DM: Ah, eu acho que o da de 70. Porque na década de 70, eu já tava mais equilibrado. Já sabia o que eu devia ou não fazer durante o jogo, antes do jogo e depois do jogo, entendeu? Os cuidados que devemos ter.
FF: Você sai campeão diversas vezes, né? Em 99 recebe o título de cidadão natalense e também atleta do século com a camisa do ABC. Alberi, seu companheiro, foi Bola de Prata no começo dos anos 70.
DM: Foi no campeonato nacional, né? No primeiro campeonato nacional. Ele fez maravilhas. Só não fez chover porque ninguém faz chover, né?
FF: Alberi era um absurdo! Você sai campeão em 76, Danilo, pelo ABC Futebol Clube. Agora queria fazer uma pergunta sobre dois estádios nos quais você muito jogou: São Januário e o antigo João Machado, o “Machadão” em Natal. O que você pode destacar dessas duas canchas, desses dois estádios?

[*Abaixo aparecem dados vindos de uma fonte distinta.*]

Valine, leucine and isoleucine degradation - Curtobacterium sp. 458
KEGG pathway curb00280
Organism: Curtobacterium sp. 458 (Prokaryotes > Bacteria > Actinomycetota > Curtobacterium)
Only part of this genome's gene assignments is listed here.
Class: Metabolism > Amino acid metabolism

[Reactions]
- Enzyme N6-(dihydrolipoyl)lysine => Enzyme N6-(lipoyl)lysine. Enzyme N6-(dihydrolipoyl)lysine + NAD+ <=> Enzyme N6-(lipoyl)lysine + NADH + H+ (R07618, EC 1.8.1.4). Catalysed by dihydrolipoyl dehydrogenase: lpdA (QPJ90_14645).
- L-3-Aminoisobutanoate <=> (S)-Methylmalonate semialdehyde. L-3-Aminoisobutanoate + 2-Oxoglutarate <=> (S)-Methylmalonate semialdehyde + L-Glutamate (R04188, EC 2.6.1.22). Catalysed by 4-aminobutyrate aminotransferase / (S)-3-amino-2-methylpropionate transaminase / 5-aminovalerate transaminase: gabT (QPJ90_04880).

DM: Bom, a gente não pode fazer comparações. O Machadão, aliás, os estádios naquela época, na minha época, eram deficientes. Tinha só a armação de cimento e o terreno, o campo de jogo era horrível, era cheio de buracos, era dificultoso pra dominar a bola, tudo era antidesportivo. Agora não, mudou, isso que tou conversando num é pra dizer que os jogadores não jogam hoje porque os estádios são muito bonitos, nçao, tem nada a ver uma coisa com a outra. Não se joga porque nós aprendíamos a jogar no meio da rua, no ‘paralepípedo’. Hoje você aprende sem nenhuma dificuldade, é um gramado que parece que está dentro de casa. Aí quando você enfrenta uma dificuldade qualquer, você apanha.
FF: Bem, já estamos chegando ao fim dessa entrevista, e pra concluir com chave de ouro…Danilo, você tem noção do lugar que você ocupa como uruguaio, como jogador estrangeiro, no Vasco da Gama? Hoje o Vasco tem Germán Cano, mas Danilo sabe o seu lugar no Vasco?
DM: Não, eu sei que eu fiz parte de um esquadrão nota 100. Foi espetacular.
FF: Danilo, você, e isso já é pesquisa de muitos vascaínos, é o 8º maior artilheiro estrangeiro com a camisa do Clube de Regatas do Vasco da Gama, com 17 gols. Danilo, muito obrigado por tudo que você fez pelo Vasco da Gama, pelo futebol como um todo.